Вышла замуж в сорок шесть а сестра была против

Свататься к ней пришли в мае, в среду, и она в тот день была с ночной.

Агафья вернулась из пекарни в шестом часу утра, легла и проспала до полудня, а когда встала, в кухне уже сидел человек в пиджаке и пил чай, и сестра подливала ему из чайника, держа спину прямее обычного.

– К тебе, – сказала сестра. – Ты умойся.

Человека звали Анатолий, ему было пятьдесят, он работал на пилораме при промкомбинате и жил за оврагом, на дальнем краю. Жену он схоронил в войну, сыновья выросли и разъехались, старший в область, младший ещё дальше. Всё это он изложил сам, коротко, глядя в чашку, а потом сказал, зачем пришёл, и попросил не отвечать сразу.

Агафья стояла у притолоки, как чужая в своём доме, и вытирала лицо полотенцем дольше, чем требовалось.

– Я погожу с ответом, – сказала она.

Он поднялся, поблагодарил за чай и ушёл, и в сенях ему подали фуражку, и он забыл проститься, а вспомнил уже за калиткой и сказал через забор.

Дом у них стоял на окраинной улице, четвёртый от угла – два окна на дорогу, крыльцо в две ступеньки, огород на восемь грядок и старая яблоня, которая родила через год. Улица была из тех, где все дома одноэтажные и все хозяйки знают, у кого сегодня топлено, а у кого нет.

Родители померли в один год, давно, когда старшей было восемнадцать, а младшей одиннадцать.
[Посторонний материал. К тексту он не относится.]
SRR9275238.asm1 (Gibbons-Lab/2021_microbiome_course_data): Pyrimidine catabolism
Organism: an organism or community that the file does not name
5 reactions and 4 genes.
The model file names no subsystems; reactions are grouped by the subsystem or pathway that their identifiers have in BiGG, VMH, KEGG or MetaCyc.

1. Dihydropyrimidinase (5,6-dihydrouracil) (DHPM1), EC 3.5.2.2
   5,6-dihydrouracil + H2O => N-Carbamoyl-beta-alanine + H+  (cytosol)
   Genes: k141_0_198
   Rhea 16121, 16122; KEGG R02269; MetaNetX MNXR97432

2. Dihydropyrimidinase (dihydrothymine) (DHPM2), EC 3.5.2.2
   5,6-Dihydrothymine + H2O => 3-Ureidoisobutyrate + H+  (cytosol)
   Genes: k141_0_198
   Rhea 37335, 37336; MetaNetX MNXR97433

3. Beta-ureidopropionase (D-3-amino-isobutanoate forming) (BUP2)
   3-Ureidoisobutyrate + H2O + 2 H+ => D-3-Amino-isobutanoate + CO2 + Ammonium  (cytosol)
   Genes: k141_0_194
   MetaNetX MNXR96346

4. Dihydrouracil dehydrogenase (NADP) (DURAD), EC 1.3.1.2
   5,6-dihydrouracil + NADP+ <=> H+ + NADPH + Uracil  (cytosol)
   Genes: k141_58_3 or (k141_29_7 and k141_58_3)
   Rhea 18093, 18094; KEGG R00978; MetaNetX MNXR97814

5. Dihydrothymin dehydrogenase (NADP) (DURAD2), EC 1.3.1.2
   5,6-Dihydrothymine + NADP+ <=> H+ + NADPH + Thymine  (cytosol)
   Genes: k141_29_7 and k141_58_3
   MetaNetX MNXR97815
1. acetaldehyde:NAD+ oxidoreductase (CoA-acetylating), EC 1.2.1.10
   NAD + CoA + Acetaldehyde <=> NADH + Acetyl-CoA + H+  (cytosol)
   Genes: NONHGB_12320 or NONHGB_13615 or NONHGB_14465
2. L-Phenylalanine:2-oxoglutarate aminotransferase, EC 2.6.1.1, 2.6.1.5, 2.6.1.57
   2-Oxoglutarate + L-Phenylalanine <=> L-Glutamate + Phenylpyruvate  (cytosol)
   Genes: NONHGB_00800 or NONHGB_01540 or NONHGB_15270 or NONHGB_18615 or NONHGB_00800 or NONHGB_21095
Subsystem: Phenylalanine metabolism

1. Estrone 3-sulfate sulfohydrolase, EC 3.1.6.1, 3.1.6.2
   H2O + Estrone 3-sulfate <=> Sulfate + H+ + Estrone  (cytosol)
   Genes: NONHGB_00520 or NONHGB_01155 or NONHGB_03305 or NONHGB_03690 or NONHGB_03810 or NONHGB_03875 or NONHGB_04350 or NONHGB_06005 or NONHGB_06010 or NONHGB_06140 or NONHGB_06150 or NONHGB_07045 or NONHGB_08360 or NONHGB_10475 or NONHGB_20810
Subsystem: Steroid hormone biosynthesis

1. L-Aspartate-4-semialdehyde hydro-lyase (adding pyruvate and cyclizing), EC 4.2.1.52
   Pyruvate + L-Aspartate4-semialdehyde => 2 H2O + H+ + Dihydrodipicolinate  (cytosol)
   Genes: NONHGB_16530
Subsystem: L-lysine biosynthesis I

1. Sedoheptulose 1,7-bisphosphate D-glyceraldehyde-3-phosphate-lyase, EC 4.1.2.-, 4.1.2.13
   Sedoheptulose 1,7-bisphosphate <=> Glycerone-phosphate + D-Erythrose4-phosphate  (cytosol)
   Genes: NONHGB_11375 or NONHGB_13720
2. D-Fructose 6-phosphate:D-glyceraldehyde-3-phosphate glycolaldehyde transferase, EC 2.2.1.1
   D-fructose-6-phosphate + Glyceraldehyde3-phosphate <=> D-Xylulose5-phosphate + D-Erythrose4-phosphate  (cytosol)
   Genes: NONHGB_20455 or NONHGB_19870 or NONHGB_19875
Subsystem: Carbon fixation in photosynthetic organisms

1. D-glucose transport in via proton symport
   D-Glucose [extracellular] + H+ [extracellular] => D-Glucose [cytosol] + H+ [cytosol]
   Genes: NONHGB_14445
Subsystem: 1,3-propanediol biosynthesis (engineered)

1. ATP:lipoate adenylyltransferase, EC 2.7.7.63
   ATP + Lipoate => PPi + Lipoyl-AMP  (cytosol)
   Genes: NONHGB_08320
2. ATP:lipoate adenylyltransferase, EC 2.7.7.63
   ATP + (R)-Lipoic acid => PPi + Lipoyl-AMP  (cytosol)
   Genes: NONHGB_08320
Subsystem: Lipoic acid metabolism

1. Superoxide:superoxide oxidoreductase, EC 1.15.1.1
   O2 + H2O2 => 2 H+ + 2 O2-  (cytosol)
   Genes: NONHGB_18705
Subsystem: superoxide radicals degradation

1. rxn03397_c0, EC 2.1.1.201
   S-Adenosyl-L-methionine + 2-Octaprenyl-6-methoxy-1,4-benzoquinone => S-Adenosyl-homocysteine + H+ + 2-Octaprenyl-3-methyl-6-methoxy-1,4-benzoquinone  (cytosol)
   Genes: NONHGB_10365
2. L-Tyrosine:2-oxoglutarate aminotransferase, EC 2.6.1.1, 2.6.1.5, 2.6.1.57
   2-Oxoglutarate + L-Tyrosine <=> L-Glutamate + p-hydroxyphenylpyruvate  (cytosol)
   Genes: NONHGB_00800 or NONHGB_01540 or NONHGB_15270 or NONHGB_18615 or NONHGB_00800 or NONHGB_21095
Subsystem: Ubiquinone and other terpenoid-quinone biosynthesis

1. ammonia:NAD+ oxidoreductase, EC 1.7.1.10, 1.7.99.1
   H2O + NAD + NH3 <=> NADH + 2 H+ + Hydroxylamine  (cytosol)
   Genes: NONHGB_14245
2. carbamate hydro-lyase, EC 3.5.1.110, 4.2.1.104
   2 H+ + Carbamate => CO2 + NH3  (cytosol)
Subsystem: Nitrogen metabolism

1. Farnesyl diphosphate:Isopentenyl diphosphate farnesyl cistransferase, EC 2.5.1.-
   Isopentenyldiphosphate + Farnesyldiphosphate => PPi + H+ + trans,trans,cis-Geranylgeranyl diphosphate  (cytosol)
   Genes: NONHGB_02185
Subsystem: rubber biosynthesis

1. L-cysteinylglycine dipeptidase, EC 3.4.11.1, 3.4.11.2, 3.4.11.23
   H2O + Cys-Gly <=> Glycine + L-Cysteine  (cytosol)
   Genes: NONHGB_16075 or NONHGB_19380 or NONHGB_22030 or NONHGB_22430 or NONHGB_09720 or NONHGB_21700
2. Glutathione:hydrogen-peroxide oxidoreductase, EC 1.11.1.9
   H2O2 + 2 GSH => 2 H2O + Oxidized glutathione  (cytosol)
   Genes: NONHGB_10260 or NONHGB_18750
Subsystem: Glutathione metabolism

1. rxn11040, EC 1.1.1.343, 1.1.1.44
   NAD + 6-Phospho-D-gluconate => NADH + CO2 + D-Ribulose5-phosphate  (cytosol)
   Genes: NONHGB_19660
Subsystem: heterolactic fermentation

1. 4-fumarylacetoacetate fumarylhydrolase, EC 3.7.1.2
   H+ + Fumarate + Acetoacetate <=> H2O + Fumarylacetoacetate  (cytosol)
   Genes: NONHGB_01200
2. L-tyrosine carboxy-lyase (tyramine-forming), EC 4.1.1.25, 4.1.1.28
   H+ + L-Tyrosine => Tyramine + CO2  (cytosol)
Subsystem: Tyrosine metabolism

1. alanine racemase, EC 5.1.1.1
   L-Alanine <=> D-Alanine  (cytosol)
   Genes: NONHGB_09930
2. D-AlanineD-Alanine ligase (ADP-forming), EC 6.3.2.4
   ATP + 2 D-Alanine => ADP + Phosphate + H+ + Ala-Ala  (cytosol)
   Genes: NONHGB_02390
Subsystem: D-Alanine metabolism

1. D-lactate dehydrogenase, EC 1.1.-.-, 1.1.2.4, 1.1.5.-
   D-Lactate + Ubiquinone-8 => Pyruvate + Ubiquinol-8  (cytosol)
   Genes: NONHGB_14015
Subsystem: superpathway of methylglyoxal degradation

1. dihydronicotinamide adenine dinucleotide-coenzyme Q reductase, EC 1.6.5.2, 1.6.5.3, 1.6.5.9
   NADH + H+ + Ubiquinone-8 => NAD + Ubiquinol-8  (cytosol)
   Genes: NONHGB_14980 or NONHGB_17300
2. fumarate reductase complex (i.e. FRD, involved in anaerobic respiration, repressed in aerobic respiration), EC 1.3.5.1, 1.3.99.1
   Succinate + Ubiquinone-8 => Fumarate + Ubiquinol-8  (cytosol)
   Genes: NONHGB_05820 and NONHGB_05830 and NONHGB_05825 and NONHGB_05820 and NONHGB_05825
Subsystem: aerobic respiration I (cytochrome c)

1. D-Ala-D-Ala dipeptidase, EC 3.4.13.22, 3.4.17.14
   H2O + Ala-Ala <=> 2 D-Alanine  (cytosol)
   Genes: NONHGB_06040
Subsystem: vancomycin resistance I
[Reaction sequence 7]
1. Oxaloacetate + Acetyl-CoA => Citrate. Citrate + CoA <=> Acetyl-CoA + H2O + Oxaloacetate (R00351, EC 2.3.3.3). Catalysed by citrate (Re)-synthase: THC_1672.
2. Citrate => Isocitrate. Citrate <=> cis-Aconitate + H2O (R01325, EC 4.2.1.3). Catalysed by aconitate hydratase: THC_0020. Then: Isocitrate <=> cis-Aconitate + H2O (R01900, EC 4.2.1.3). Catalysed by aconitate hydratase: THC_0020. Alternatively: Citrate <=> Isocitrate (R01324, EC 4.2.1.3). Catalysed by aconitate hydratase: THC_0020.
3. Isocitrate => 2-Oxoglutarate. Isocitrate + NADP+ <=> Oxalosuccinate + NADPH + H+ (R01899, EC 1.1.1.42). Catalysed by isocitrate dehydrogenase: THC_1543. Then: Oxalosuccinate <=> 2-Oxoglutarate + CO2 (R00268, EC 1.1.1.42). Catalysed by isocitrate dehydrogenase: THC_1543. Alternatively: Isocitrate + NADP+ <=> 2-Oxoglutarate + CO2 + NADPH + H+ (R00267, EC 1.1.1.42). Catalysed by isocitrate dehydrogenase: THC_1543.

[Reaction sequence 8]
1. L-Glutamate => L-Glutamyl 5-phosphate. ATP + L-Glutamate <=> ADP + L-Glutamyl 5-phosphate (R00239, EC 2.7.2.11). Catalysed by glutamate 5-kinase: THC_0903.
2. L-Glutamyl 5-phosphate => L-Glutamate 5-semialdehyde. L-Glutamate 5-semialdehyde + Orthophosphate + NADP+ <=> L-Glutamyl 5-phosphate + NADPH + H+ (R03313, EC 1.2.1.41). Catalysed by glutamate-5-semialdehyde dehydrogenase: THC_0963.
3. L-Glutamate 5-semialdehyde => (S)-1-Pyrroline-5-carboxylate. L-Glutamate 5-semialdehyde <=> (S)-1-Pyrroline-5-carboxylate + H2O (R03314). Non-enzymatic.
4. (S)-1-Pyrroline-5-carboxylate => L-Proline. L-Proline + NADP+ <=> (S)-1-Pyrroline-5-carboxylate + NADPH + H+ (R01251, EC 1.5.1.2). Catalysed by pyrroline-5-carboxylate reductase: THC_1268.

[Reaction sequence 9]
1. Carbamoyl phosphate + L-Ornithine => L-Citrulline. Carbamoyl phosphate + L-Ornithine <=> Orthophosphate + L-Citrulline (R01398, EC 2.1.3.3). Catalysed by ornithine carbamoyltransferase: THC_1820.
2. L-Citrulline + L-Aspartate => N-(L-Arginino)succinate. ATP + L-Citrulline + L-Aspartate <=> AMP + Diphosphate + N-(L-Arginino)succinate (R01954, EC 6.3.4.5). Catalysed by argininosuccinate synthase: THC_1216.
3. N-(L-Arginino)succinate => L-Arginine + Fumarate. N-(L-Arginino)succinate <=> Fumarate + L-Arginine (R01086, EC 4.3.2.1). Catalysed by argininosuccinate lyase: THC_0869.

[Reaction sequence 10]
1. 5-Phospho-alpha-D-ribose 1-diphosphate => 1-(5-Phospho-D-ribosyl)-ATP. 1-(5-Phospho-D-ribosyl)-ATP + Diphosphate <=> ATP + 5-Phospho-alpha-D-ribose 1-diphosphate (R01071, EC 2.4.2.17). Catalysed by ATP phosphoribosyltransferase: THC_1812.
2. 1-(5-Phospho-D-ribosyl)-ATP => Phosphoribosyl-AMP. 1-(5-Phospho-D-ribosyl)-ATP + H2O <=> Phosphoribosyl-AMP + Diphosphate (R04035, EC 3.6.1.31). Catalysed by phosphoribosyl-AMP cyclohydrolase / phosphoribosyl-ATP pyrophosphohydrolase: THC_1811.
3. Phosphoribosyl-AMP => 5-(5-Phospho-D-ribosylaminoformimino)-1-(5-phosphoribosyl)-imidazole-4-carboxamide. Phosphoribosyl-AMP + H2O <=> 5-(5-Phospho-D-ribosylaminoformimino)-1-(5-phosphoribosyl)-imidazole-4-carboxamide (R04037, EC 3.5.4.19). Catalysed by phosphoribosyl-AMP cyclohydrolase / phosphoribosyl-ATP pyrophosphohydrolase: THC_1811.
4. 5-(5-Phospho-D-ribosylaminoformimino)-1-(5-phosphoribosyl)-imidazole-4-carboxamide <=> N-(5'-Phospho-D-1'-ribulosylformimino)-5-amino-1-(5''-phospho-D-ribosyl)-4-imidazolecarboxamide (R04640, EC 5.3.1.16). Catalysed by phosphoribosylformimino-5-aminoimidazole carboxamide ribotide isomerase: THC_0979.
5. N-(5'-Phospho-D-1'-ribulosylformimino)-5-amino-1-(5''-phospho-D-ribosyl)-4-imidazolecarboxamide => D-erythro-1-(Imidazol-4-yl)glycerol 3-phosphate. N-(5'-Phospho-D-1'-ribulosylformimino)-5-amino-1-(5''-phospho-D-ribosyl)-4-imidazolecarboxamide + L-Glutamine <=> D-erythro-1-(Imidazol-4-yl)glycerol 3-phosphate + 1-(5'-Phosphoribosyl)-5-amino-4-imidazolecarboxamide + L-Glutamate (R04558, EC 4.3.2.10). Catalysed by imidazole glycerol-phosphate synthase subunit HisF: THC_1181; imidazole glycerol-phosphate synthase subunit HisH: THC_0720.
6. D-erythro-1-(Imidazol-4-yl)glycerol 3-phosphate => 3-(Imidazol-4-yl)-2-oxopropyl phosphate. D-erythro-1-(Imidazol-4-yl)glycerol 3-phosphate <=> 3-(Imidazol-4-yl)-2-oxopropyl phosphate + H2O (R03457, EC 4.2.1.19). Catalysed by imidazoleglycerol-phosphate dehydratase: THC_1588.
7. 3-(Imidazol-4-yl)-2-oxopropyl phosphate => L-Histidinol phosphate. L-Histidinol phosphate + 2-Oxoglutarate <=> 3-(Imidazol-4-yl)-2-oxopropyl phosphate + L-Glutamate (R03243, EC 2.6.1.9). Catalysed by histidinol-phosphate aminotransferase: THC_0165.
8. L-Histidinol phosphate => L-Histidinol. Reaction R03013. No gene of this genome is placed on this step.
9. L-Histidinol => L-Histidinal. L-Histidinol + NAD+ <=> L-Histidinal + NADH + H+ (R03012, EC 1.1.1.23). Catalysed by histidinol dehydrogenase: THC_1160.
10. L-Histidinal => L-Histidine. L-Histidinal + H2O + NAD+ <=> L-Histidine + NADH + H+ (R01163, EC 1.1.1.23). Catalysed by histidinol dehydrogenase: THC_1160.

[Reaction sequence 11]
1. Glycerone phosphate <=> D-Glyceraldehyde 3-phosphate. D-Glyceraldehyde 3-phosphate <=> Glycerone phosphate (R01015, EC 5.3.1.1). Catalysed by triosephosphate isomerase (TIM): THC_1294.
2. D-Glyceraldehyde 3-phosphate <=> 3-Phospho-D-glyceroyl phosphate. D-Glyceraldehyde 3-phosphate + Orthophosphate + NAD+ <=> 3-Phospho-D-glyceroyl phosphate + NADH + H+ (R01061, EC 1.2.1.12). Catalysed by glyceraldehyde 3-phosphate dehydrogenase (phosphorylating): THC_0542, THC_0544.
3. 3-Phospho-D-glyceroyl phosphate <=> 3-Phospho-D-glycerate. ATP + 3-Phospho-D-glycerate <=> ADP + 3-Phospho-D-glyceroyl phosphate (R01512, EC 2.7.2.3). Catalysed by phosphoglycerate kinase: THC_1293.
4. 3-Phospho-D-glycerate <=> 2-Phospho-D-glycerate. 2-Phospho-D-glycerate <=> 3-Phospho-D-glycerate (R01518, EC 5.4.2.12). Catalysed by 2,3-bisphosphoglycerate-independent phosphoglycerate mutase: THC_0736, THC_0862.
5. 2-Phospho-D-glycerate <=> Phosphoenolpyruvate. 2-Phospho-D-glycerate <=> Phosphoenolpyruvate + H2O (R00658, EC 4.2.1.11). Catalysed by enolase 1/2/3: THC_0284.
6. Phosphoenolpyruvate => Pyruvate. Reaction R00200. No gene of this genome is placed on this step.
One subsystem of MegaModel for ASV01464;seqs=6653;samples=108 from 1 members (ModelSEED/MicrobiomeNotebooks), a genome-scale metabolic model of an organism or community that the file does not name: 4 reactions and 2 genes.
The model file names no subsystems; reactions are grouped by the subsystem or pathway that their identifiers have in BiGG, VMH, KEGG or MetaCyc.

1. 3-hydroxyacyl-CoA dehydratase (3-hydroxyisobutyryl-CoA), EC 4.2.1.17
   2-Methylprop-2-enoyl-CoA + Water → (S)-3-Hydroxyisobutyryl-CoA  (cytosol)
   Genes: SFHG_RS08760
   MetaNetX MNXR32870

2. 3-hydroxyacyl-CoA dehydrogenase (2-Methylacetoacetyl-CoA), EC 1.1.1.35
   (2S,3S)-3-hydroxy-2-methylbutanoyl-CoA(4-) + Nicotinamide adenine dinucleotide ⇌ 2-methylacetoacetyl-CoA(4-) + proton + Nicotinamide adenine dinucleotide - reduced  (cytosol)
   Genes: SFHG_RS09115 and unknown gene
   MetaNetX MNXR2909

3. 2-oxoisovalerate dehydrogenase (acylating; 4-methyl-2-oxopentaoate), EC 1.2.1.25
   4-methyl-2-oxopentanoate + Coenzyme A + Nicotinamide adenine dinucleotide ⇌ Carbon dioxide + Isovaleryl-CoA + Nicotinamide adenine dinucleotide - reduced  (cytosol)
   MetaNetX MNXR3955

4. 2-oxoisovalerate dehydrogenase (acylating; 3-methyl-2-oxopentanoate), EC 1.2.1.25
   3-methyl-2-oxopentanoate + Coenzyme A + Nicotinamide adenine dinucleotide → 2-methylbutanoyl-CoA(4-) + Carbon dioxide + Nicotinamide adenine dinucleotide - reduced  (cytosol)
   MetaNetX MNXR79602

Subsystem: Valine, leucine and isoleucine degradation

С того года всё в доме держалось на старшей.

Она выкормила сестру, выучила её до седьмого класса, выдала замуж, а после приняла обратно, когда пришла бумага, и вырастила племянницу, которая родилась уже без отца.

Замуж сама она не вышла. Сватались к ней дважды: один раз совсем молодой, другой перед войной. Первому она отказала, потому что младшая была маленькая. Второму отказала тоже, и причину не назвала даже себе, и с той поры к ней не сватался никто, потому что в маленьком городе такие вещи запоминают быстро и надолго.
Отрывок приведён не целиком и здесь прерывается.